Moderate or Intense Low-oxygen Dilution (MILD) combustion has potential to achieve both high energy efficiency and ultra-low emissions. This analysis adopts the critical point theory to characterise the Flame-Self Interaction (FSI) events and flow topologies in turbulent, homogeneous mixture, n-Heptane MILD combustion using Direct Numerical Simulations (DNS) with reduced chemical mechanism. The local flame geometry has also been categorised using the mean and Gauss curvatures. It was found that the Tunnel Formation (TF) and Tunnel Closure (TC) topologies are the most probable FSI events at all values of the reaction progress variable c, while the Unburned Pocket (UP) and Burned Pocket (BP) topologies were mostly present towards the unburned and burned mixtures of the flame, respectively. Moreover, increasing the turbulence intensity did not result in any significant changes in the distribution of FSI events.
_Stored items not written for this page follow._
ST32125_grampos_2022gapclosed (jeremymchacon/comets_protocols): Cell wall
Organism: an organism or community that the file does not name
8 reactions and 3 genes.
The model file names no subsystems; reactions are grouped by the subsystem or pathway that their identifiers have in BiGG, VMH, KEGG or MetaCyc.

1. Lipoteichoic acid synthesis  n24   linked  glucose substituted
   2400 UDPglucose + 2400 CDPglycerol + Diglucosyl 1 2 diacylglycerol => 2400 CMP + 4800 H+ + 2400 UDP + Lipoteichoic acid n24 linked glucose substituted  (cytosol)

2. Lipoteichoic acid synthesis  n24   linked  N acetylglucosamine substituted
   2400 UDP-N-acetyl-D-glucosamine + 2400 CDPglycerol + Diglucosyl 1 2 diacylglycerol => 2400 CMP + 4800 H+ + 2400 UDP + Lipoteichoic acid n24 linked N acetyl D glucosamine  (cytosol)

3. Lipoteichoic acid synthesis  n24   unliked  D alanine substituted
   2400 D-Alanine + 2400 ATP + 2400 H2O + 2400 CDPglycerol + Diglucosyl 1 2 diacylglycerol => 2400 AMP + 2400 CMP + 4800 H+ + 2400 Diphosphate + Lipoteichoic acid n24 linked D alanine substituted  (cytosol)

4. Lipoteichoic acid synthesis  n24   linked  unsubstituted
   2400 CDPglycerol + Diglucosyl 1 2 diacylglycerol => 2400 CMP + 2400 H+ + Lipoteichoic acid n24 linked unsubstituted  (cytosol)

5. Peptidoglycan subunit synthesis
   Undecaprenyl-diphospho-N-acetylmuramoyl-(N-acetylglucosamine)-L-ala-D-glu-meso-2,6-diaminopimeloyl-D-ala-D-ala => H+ + Undecaprenyl diphosphate + Peptidoglycan subunit of Bacillus subtilis  (cytosol)

6. Glycerol teichoic acid  n45   unlinked  unsubstituted
   UDP-N-acetyl-D-glucosamine + UDP-N-acetyl-D-mannosamine + 45 CDPglycerol => 45 CMP + 46 H+ + UDP + UMP + Glycerol teichoic acid n45 unlinked unsubstituted  (cytosol)
   Genes: G_ST2767728022 and ST2767728023 and ST2767728024

7. Glycerol teichoic acid  n45   unlinked  D ala substituted
   45 D-Alanine + 45 ATP + 45 H2O + UDP-N-acetyl-D-glucosamine + UDP-N-acetyl-D-mannosamine + 45 CDPglycerol => 45 AMP + 45 CMP + 91 H+ + 45 Diphosphate + UDP + UMP + Glycerol teichoic acid n45 unlinked D ala substituted  (cytosol)
   Genes: G_ST2767728022 and ST2767728023 and ST2767728024

8. Glycerol teichoic acid  n45   unlinked  glucose substituted
   H2O + UDP-N-acetyl-D-glucosamine + UDP-N-acetyl-D-mannosamine + 45 UDPglucose + 45 CDPglycerol => 45 CMP + 91 H+ + 46 UDP + UMP + Glycerol teichoic acid n45 unlinked glucose substituted  (cytosol)
   Genes: G_ST2767728022 and ST2767728023 and ST2767728024
One subsystem of 199.901 (emmamglass/PATHGENN), a genome-scale metabolic model of Campylobacter concisus: 18 reactions and 22 genes.
The model file names no subsystems; reactions are grouped by the subsystem or pathway that their identifiers have in BiGG, VMH, KEGG or MetaCyc.

- Pretyrosine + H+ → L-Phenylalanine + H2O + CO2 in the cytosol. L-Arogenate hydro-lyase (decarboxylating) (EC 4.2.1.51, 4.2.1.91), encoded by fva:FV113G1_16900 or kox:KOX_00340 or ful:C4N20_13790 or lri:NCTC12151_00836 or klw:DA718_06690 or cco:CCC13826_1589 or pcaf:DSC91_003331.
- H2O + Phosphoenolpyruvate + D-Erythrose4-phosphate → DAHP + Phosphate in the cytosol. Dahpsyn-Rxn.N (EC 2.5.1.54, 4.1.2.15), encoded by ccoc:CCON33237_1026.
- DAHP → Phosphate + 5-Dehydroquinate in the cytosol. 3-Dehydroquinate-Synthase-Rxn.D (EC 4.2.3.4), encoded by cco:CCC13826_0087.
- 5-Dehydroquinate ⇌ 3-Dehydroshikimate + H2O in the cytosol. 3-DEHYDROQUINATE-DEHYDRATASE-RXN (EC 4.2.1.10), encoded by cco:CCC13826_0370.
- NADP + Shikimate ⇌ NADPH + H+ + 3-Dehydroshikimate in the cytosol. Shikimate 5-Dehydrogenase (EC 1.1.1.25, 1.1.1.282), encoded by cco:CCC13826_0229.
- Shikimate + ATP ⇌ ADP + H+ + 3-phosphoshikimate in the cytosol. ATP:shikimate 3-phosphotransferase (EC 2.7.1.71), encoded by cco:CCC13826_0776.
- 3-phosphoshikimate + Phosphoenolpyruvate → Phosphate + 5-O--1-Carboxyvinyl-3-phosphoshikimate in the cytosol. 3-Phosphoshikimate 1-Carboxyvinyltransferase (EC 2.5.1.19), encoded by cco:CCC13826_1565.
- 5-O--1-Carboxyvinyl-3-phosphoshikimate → Phosphate + Chorismate in the cytosol. Chorismate Synthase (EC 4.2.3.5), encoded by cco:CCC13826_0791.
- Chorismate + L-Glutamine → Anthranilate + Pyruvate + L-Glutamate + H+ in the cytosol. ANS (EC 4.1.3.27), encoded by ccoc:CCON33237_1537 or cco:CCC13826_1602.
- Anthranilate + PRPP → PPi + H+ + N-5-phosphoribosyl-anthranilate in the cytosol. ANPRT (EC 2.4.2.18), encoded by ccoc:CCON33237_1537 or daa:AKL17_1428.
- N-5-phosphoribosyl-anthranilate ⇌ 1-(2-carboxyphenylamino)-1-deoxyribulose 5-phosphate in the cytosol. Pra Isomerase (EC 5.3.1.24), encoded by ccoc:CCON33237_1536.
- H+ + 1-(2-carboxyphenylamino)-1-deoxyribulose 5-phosphate → H2O + CO2 + Indoleglycerol phosphate in the cytosol. 1-(2-Carboxyphenylamino)-1-deoxy-D-ribulose-5-phosphate (EC 4.1.1.48), encoded by cco:CCC13826_0144.
- Indoleglycerol phosphate ⇌ indol + Glyceraldehyde3-phosphate in the cytosol. (1S,2R)-1-C-(Indol-3-Yl)Glycerol 3-Phosphate D-Glyceraldehyde-3-Phosphate-Lyase (EC 4.1.2.8, 4.2.1.20), encoded by cco:CCC13826_0973 or cco:CCC13826_0972.
- L-Serine + indol → L-Tryptophan + H2O in the cytosol. L-Serine hydro-lyase (adding indoleglycerol-phosphate) (EC 4.2.1.122, 4.2.1.20), encoded by cco:CCC13826_0973 or cco:CCC13826_0972.
- NH3 + Chorismate → H2O + Pyruvate + H+ + Anthranilate in the cytosol. Chorismate Pyruvate-Lyase (Amino-Accepting; Anthranilate-Forming) (EC 4.1.3.27), encoded by ccoc:CCON33237_1537 or cco:CCC13826_1602.
- Chorismate → Prephenate in the cytosol. Chorismate Mutase (EC 5.4.99.5), encoded by cco:CCC13826_1589.
- Prephenate + NAD → p-hydroxyphenylpyruvate + NADH + CO2 in the cytosol. Prephenate Dehydrogenase (EC 1.3.1.12), encoded by cco:CCC13826_0943.
- H+ + Prephenate → Phenylpyruvate + H2O + CO2 in the cytosol. Prephenate Dehydratase (EC 4.2.1.51, 4.2.1.91), encoded by fva:FV113G1_16900 or kox:KOX_00340 or ful:C4N20_13790 or lri:NCTC12151_00836 or klw:DA718_06690 or cco:CCC13826_1589 or pcaf:DSC91_003331.

Subsystem: Phenylalanine, tyrosine and tryptophan biosynthesis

Investigation of the flow topology distribution showed that the features associated with non-zero dilatation rate did not exist in the MILD cases considered. This is a consequence of the negligible thermal expansion effect due to the small temperature rise in MILD combustion cases. Increasing the dilution factor caused a reduction in the frequency of FSI events for all c levels. The distributions of flame self-interaction events in homogeneous mixture MILD combustion have been found to be significantly different from previously reported distributions for conventional turbulent premixed combustion.